**What you need to do**.
Copy each line containing "this" from the listing below.

[[ Given data open ]]

TannulataAnkara (maureencarey/paradigm): Purine and Pyrimidine Biosynthesis
Organism: an organism or community that the file does not name
18 reactions and 16 genes.
The model file names no subsystems; reactions are grouped by the subsystem or pathway that their identifiers have in BiGG, VMH, KEGG or MetaCyc.

reaction | equation | compartment | EC | gene rule | PMID
PDE5: 3  5  cyclic nucleotide phosphodiesterase | 3 5 Cyclic CMP + H2O => CMP + H+ | cytosol | - | TA02890-t26_1-p1 | -
ASPCT: Aspartate carbamoyltransferase | L-Aspartate + Carbamoyl phosphate => N-Carbamoyl-L-aspartate + H+ + Phosphate | cytosol | 2.1.3.2 | TA02545-t26_1-p1 or TA20650-t26_1-p1 | -
CTPS2: CTP synthase (glutamine) | ATP + L-Glutamine + H2O + UTP => ADP + CTP + L-Glutamate + 2 H+ + Phosphate | cytosol | 6.3.4.2 | TA15425-t26_1-p1 | -
DHORD2: Dihydoorotic acid dehydrogenase (quinone8) | (S)-Dihydroorotate + Ubiquinone-8 => Orotate + Ubiquinol-8 | cytosol | - | TA11695-t26_1-p1 | -
PDE3: 3  5  cyclic nucleotide phosphodiesterase | 3 5 Cyclic IMP + H2O => H+ + IMP | cytosol | - | TA02890-t26_1-p1 | -
IMPD: IMP dehydrogenase | H2O + IMP + NAD+ => H+ + NADH + Xanthosine 5'-phosphate | cytosol | 1.1.1.205 | TA03405-t26_1-p1 or TA21065-t26_1-p1 | -
GMPS2: GMP synthase | ATP + L-Glutamine + H2O + Xanthosine 5'-phosphate => AMP + L-Glutamate + GMP + 2 H+ + Diphosphate | cytosol | 6.3.5.2 | TA06065-t26_1-p1 | -
GMPR: GMP reductase | GMP + 2 H+ + NADPH => IMP + NADP+ + Ammonium | cytosol | 1.7.1.7 | TA21065-t26_1-p1 | -
ADSS: Adenylosuccinate synthase | L-Aspartate + GTP + IMP => N6-(1,2-Dicarboxyethyl)-AMP + GDP + 2 H+ + Phosphate | cytosol | 6.3.4.4 | TA17235-t26_1-p1 | -
ADSL1r: Adenylsuccinate lyase | N6-(1,2-Dicarboxyethyl)-AMP => AMP + Fumarate | cytosol | 4.3.2.2 | TA18170-t26_1-p1 | -
GK2: Guanylate kinase  GMPdATP | DATP + GMP => DADP + GDP | cytosol | 2.7.4.8 | TA13945-t26_1-p1 | -
ADSL2r: Adenylosuccinate lyase | (S)-2-[5-Amino-1-(5-phospho-D-ribosyl)imidazole-4-carboxamido]succinate => 5-Amino-1-(5-Phospho-D-ribosyl)imidazole-4-carboxamide + Fumarate | cytosol | 4.3.2.2 | TA18170-t26_1-p1 | -
DHORD5: Dihydroorotic acid (menaquinone-8) | (S)-Dihydroorotate + Menaquinone 8 => Menaquinol 8 + Orotate | cytosol | - | TA11695-t26_1-p1 | -
DHORTS: Dihydroorotase | (S)-Dihydroorotate + H2O => N-Carbamoyl-L-aspartate + H+ | cytosol | 3.5.2.3 | TA02545-t26_1-p1 or TA11110-t26_1-p1 | -
ORPT: Orotate phosphoribosyltransferase | Orotidine 5'-phosphate + Diphosphate => Orotate + 5-Phospho-alpha-D-ribose 1-diphosphate | cytosol | 2.4.2.10 | TA19940-t26_1-p1 | -
DHORDi: Dihydoorotic acid dehydrogenase  irreversible | (S)-Dihydroorotate + O2 => Hydrogen peroxide + Orotate | cytosol | 1.3.99.11 | TA11695-t26_1-p1 | -
PDE2: 3  5  cyclic nucleotide phosphodiesterase | 3 5 Cyclic dAMP + H2O => DAMP + H+ | cytosol | 3.1.4.17 | TA02890-t26_1-p1 | -
YUMPS: YUMP synthetase | Alpha-D-Ribose 5-phosphate + Uracil => H2O + Pseudouridine 5 phosphate C9H11N2O9P | cytosol | - | TA12870-t26_1-p1 or TA13560-t26_1-p1 or TA16330-t26_1-p1 | -

Genes: TA21065-t26_1-p1, TA03405-t26_1-p1, TA02890-t26_1-p1, TA18170-t26_1-p1, TA02545-t26_1-p1, TA20650-t26_1-p1, TA15425-t26_1-p1, TA13945-t26_1-p1, TA17235-t26_1-p1, TA11695-t26_1-p1, TA06065-t26_1-p1, TA11110-t26_1-p1, TA19940-t26_1-p1, TA12870-t26_1-p1, TA13560-t26_1-p1, TA16330-t26_1-p1
233. Glycyl-L-tyrosine transport via ABC system
   ATP [cytosol] + Glycyl-L-tyrosine [extracellular space] + H2O [cytosol] → ADP [cytosol] + Glycyl-L-tyrosine [cytosol] + H+ [cytosol] + phosphate [cytosol]
   Genes: HMPREF9590_RS10285 or (HMPREF9590_RS10290 or HMPREF9590_RS02070) or HMPREF9590_RS05815 or HMPREF9590_RS10305

234. Glycine Reversible Transport via Proton Symport
   Glycine [extracellular space] + H+ [extracellular space] ⇌ Glycine [cytosol] + H+ [cytosol]
   Genes: 765092.3.3_7.peg or 765092.3.960_7.peg or 765092.3.961_7.peg or 765092.3.974_7.peg

235. transport of D-Glucuronate Gemfibrozil 1-O-Beta-Glucuronide
   Gemfibrozil 1-O-Beta-Glucuronide [extracellular space] → Gemfibrozil 1-O-Beta-Glucuronide [cytosol]
   Genes: 765092.3.910_58.peg

236. transport of D-Glucuronate M3 Glucuronide
   M3 Glucuronide [extracellular space] → M3 Glucuronide [cytosol]
   Genes: 765092.3.910_58.peg

237. beta-glucuronidase reaction product export Gemfibrozil M3 (Benzoic Acid Metabolite)
   Gemfibrozil M3 (Benzoic Acid Metabolite) [cytosol] → Gemfibrozil M3 (Benzoic Acid Metabolite) [extracellular space]

238. transport of D-Glucuronate M2 Glucuronide
   M2 Glucuronide [extracellular space] → M2 Glucuronide [cytosol]
   Genes: 765092.3.910_58.peg

239. beta-glucuronidase reaction product export Gemfibrozil M2 (Benzyl Alcohol Metabolite)
   Gemfibrozil M2 (Benzyl Alcohol Metabolite) [cytosol] → Gemfibrozil M2 (Benzyl Alcohol Metabolite) [extracellular space]

240. transport of D-Glucuronate M1 Glucuronide
   M1 Glucuronide [extracellular space] → M1 Glucuronide [cytosol]
   Genes: 765092.3.910_58.peg

241. beta-glucuronidase reaction product export Gemfibrozil M1 (4-Ring Hydroxylated Metabolite)
   Gemfibrozil M1 (4-Ring Hydroxylated Metabolite) [cytosol] → Gemfibrozil M1 (4-Ring Hydroxylated Metabolite) [extracellular space]

242. beta-glucuronidase reaction product export Gemfibrozil
   Gemfibrozil [cytosol] → Gemfibrozil [extracellular space]

243. transport of D-Glucuronate glucuronide-thiomethyl-acetaminophen conjugate
   glucuronide-thiomethyl-acetaminophen conjugate [extracellular space] → glucuronide-thiomethyl-acetaminophen conjugate [cytosol]
   Genes: 765092.3.910_58.peg

244. H2O Transport via Diffusion
   H2O [extracellular space] ⇌ H2O [cytosol]

245. Heme transport via ABC system, EC 3.6.3.41
   ATP [cytosol] + H2O [cytosol] + Protoheme [extracellular space] → ADP [cytosol] + H+ [cytosol] + Protoheme [cytosol] + phosphate [cytosol]

246. Mercury (Hg+2) ABC transporter
   ATP [cytosol] + H2O [cytosol] + Hg2+ [cytosol] → ADP [cytosol] + H+ [cytosol] + Hg2+ [extracellular space] + phosphate [cytosol]
   Genes: HMPREF9590_RS04860 or HMPREF9590_RS09705

247. Hydroxymethylpyrimidine transport via ABC
   4-Amino-5-hydroxymethyl-2-methylpyrimidine [extracellular space] + ATP [cytosol] + H2O [cytosol] → 4-Amino-5-hydroxymethyl-2-methylpyrimidine [cytosol] + ADP [cytosol] + H+ [cytosol] + phosphate [cytosol]
   Genes: 765092.3.717_29_28.peg or 765092.3.717_29_28.peg or 765092.3.718_26.peg

248. transport of D-Glucuronate Hesperetin 3 7-Diglucuronide
   Hesperetin 3,7-Diglucuronide [extracellular space] → Hesperetin 3,7-Diglucuronide [cytosol]
   Genes: 765092.3.910_58.peg

249. transport of D-Glucuronate Hesperetin 3-O-Glucuronide 7-Sulfate
   Hesperetin 3-O-Glucuronide 7-Sulfate [extracellular space] → Hesperetin 3-O-Glucuronide 7-Sulfate [cytosol]
   Genes: 765092.3.910_58.peg

250. beta-glucuronidase reaction product export Hesperetin 3-O-Sulfate
   Hesperetin 3-O-Sulfate [cytosol] → Hesperetin 3-O-Sulfate [extracellular space]

251. transport of D-Glucuronate Hesperetin 7-O-Glucuronide 3-Sulfate
   Hesperetin 7-O-Glucuronide 3-Sulfate [extracellular space] → Hesperetin 7-O-Glucuronide 3-Sulfate [cytosol]
   Genes: 765092.3.910_58.peg

252. beta-glucuronidase reaction product export Hesperetin 7-O-Sulfate
   Hesperetin 7-O-Sulfate [cytosol] → Hesperetin 7-O-Sulfate [extracellular space]

253. beta-glucuronidase reaction product export Hesperetin
   Hesperetin [cytosol] → Hesperetin [extracellular space]

254. Hypoxanthine Transport
   Hypoxanthine [extracellular space] ⇌ Hypoxanthine [cytosol]
   Genes: HMPREF9590_RS09195

255. transport of D-Glucuronate ibuprofen acyl glucuronide
   ibuprofen acyl glucuronide [extracellular space] → ibuprofen acyl glucuronide [cytosol]
   Genes: 765092.3.910_58.peg

256. beta-glucuronidase reaction product export ibuprofen-S
   ibuprofen-S [cytosol] → ibuprofen-S [extracellular space]

257. L-isoleucine reversible transport via proton symport
   H+ [extracellular space] + L-isoleucine [extracellular space] ⇌ H+ [cytosol] + L-isoleucine [cytosol]
   Genes: HMPREF9590_RS10890

258. Transport of L-Isoleucine  via Sodium Symport
   L-isoleucine [extracellular space] + Sodium [extracellular space] → L-isoleucine [cytosol] + Sodium [cytosol]
   Genes: 765092.3.49_27.peg

259. transport of D-Glucuronate Indomethacin Glucuronide
   Indomethacin Glucuronide [extracellular space] → Indomethacin Glucuronide [cytosol]
   Genes: 765092.3.910_58.peg

260. beta-glucuronidase reaction product export Indomethacin
   Indomethacin [cytosol] → Indomethacin [extracellular space]

261. Indole transport via proton symport, reversible
   H+ [extracellular space] + Indole [extracellular space] ⇌ H+ [cytosol] + Indole [cytosol]

262. Transport of Inositol via Proton Symport, EC 2.6.1.42
   H+ [extracellular space] + myo-inositol [extracellular space] ⇌ H+ [cytosol] + myo-inositol [cytosol]
   Genes: HMPREF9590_RS09125

263. transport of D-Glucuronate Indanyl Glucuronide M1
   Indanyl Glucuronide M1 [extracellular space] → Indanyl Glucuronide M1 [cytosol]
   Genes: 765092.3.910_58.peg
Pathway: Amino sugar and nucleotide sugar metabolism - Pseudarthrobacter sp. NIBRBAC000502770
KEGG pathway psnb00520
Organism: Pseudarthrobacter sp. NIBRBAC000502770 (Prokaryotes > Bacteria > Actinomycetota > Pseudarthrobacter)
Only part of this genome's gene assignments is listed here.
Class: Metabolism > Glycan biosynthesis and metabolism

UDP-GlcNAc biosynthesis, prokaryotes, Fru-6P => UDP-GlcNAc (module M00909, complete in this genome):
(1) D-Fructose 6-phosphate => D-Glucosamine 6-phosphate. L-Glutamine + D-Fructose 6-phosphate <=> L-Glutamate + D-Glucosamine 6-phosphate (R00768, EC 2.6.1.16). Catalysed by glutamine---fructose-6-phosphate transaminase (isomerizing): glmS (NIBR502770_12135).
(2) D-Glucosamine 6-phosphate <=> alpha-D-Glucosamine 1-phosphate. Reaction R02060. No gene of this genome is placed on this step.
(3) alpha-D-Glucosamine 1-phosphate => N-Acetyl-alpha-D-glucosamine 1-phosphate. Acetyl-CoA + alpha-D-Glucosamine 1-phosphate <=> CoA + N-Acetyl-alpha-D-glucosamine 1-phosphate (R05332, EC 2.3.1.157). Catalysed by bifunctional UDP-N-acetylglucosamine pyrophosphorylase / glucosamine-1-phosphate N-acetyltransferase: glmU (NIBR502770_03650).
(4) N-Acetyl-alpha-D-glucosamine 1-phosphate => UDP-N-acetyl-alpha-D-glucosamine. UTP + N-Acetyl-alpha-D-glucosamine 1-phosphate <=> Diphosphate + UDP-N-acetyl-alpha-D-glucosamine (R00416, EC 2.7.7.23). Catalysed by bifunctional UDP-N-acetylglucosamine pyrophosphorylase / glucosamine-1-phosphate N-acetyltransferase: glmU.

Further reactions:
* D-Mannose 1-phosphate <=> GDP-mannose. GTP + D-Mannose 1-phosphate <=> Diphosphate + GDP-mannose (R00885, EC 2.7.7.13). Catalysed by mannose-1-phosphate guanylyltransferase: NIBR502770_03225.
* alpha-D-Galactose => alpha-D-Galactose 1-phosphate. ATP + alpha-D-Galactose <=> ADP + alpha-D-Galactose 1-phosphate (R01092, EC 2.7.1.6). Catalysed by galactokinase: galK (NIBR502770_03365).
* UDP-glucose <=> UDP-alpha-D-galactose (R00291, EC 5.1.3.2). Catalysed by UDP-glucose 4-epimerase: galE (NIBR502770_11300).
* D-Glucose 1-phosphate <=> ADP-glucose. ATP + D-Glucose 1-phosphate <=> Diphosphate + ADP-glucose (R00948, EC 2.7.7.27). Catalysed by glucose-1-phosphate adenylyltransferase: glgC (NIBR502770_07740).
* D-Fructose => D-Fructose 6-phosphate. ATP + D-Fructose <=> ADP + D-Fructose 6-phosphate (R00760, EC 2.7.1.4). Catalysed by fructokinase: NIBR502770_02400, NIBR502770_06895.

Modules complete in this genome:
* UDP-Gal biosynthesis, Gal => UDP-Gal (M00554)
* UDP-GlcNAc biosynthesis, prokaryotes, Fru-6P => UDP-GlcNAc (M00909)
* UDP-MurNAc biosynthesis, Fru-6P => UDP-MurNAc (M00995)
* UDP-Galf biosynthesis, UDP-Glc => UDP-Galf (M01004)
* GDP-Man biosynthesis, Fru-6P => GDP-Man (M01000)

[[ Given data closed ]]

**Problem solution**.
Only part of this genome's gene assignments is listed here.
UDP-GlcNAc biosynthesis, prokaryotes, Fru-6P => UDP-GlcNAc (module M00909, complete in this genome):
(2) D-Glucosamine 6-phosphate <=> alpha-D-Glucosamine 1-phosphate. Reaction R02060. No gene of this genome is placed on this step.
Modules complete in this genome:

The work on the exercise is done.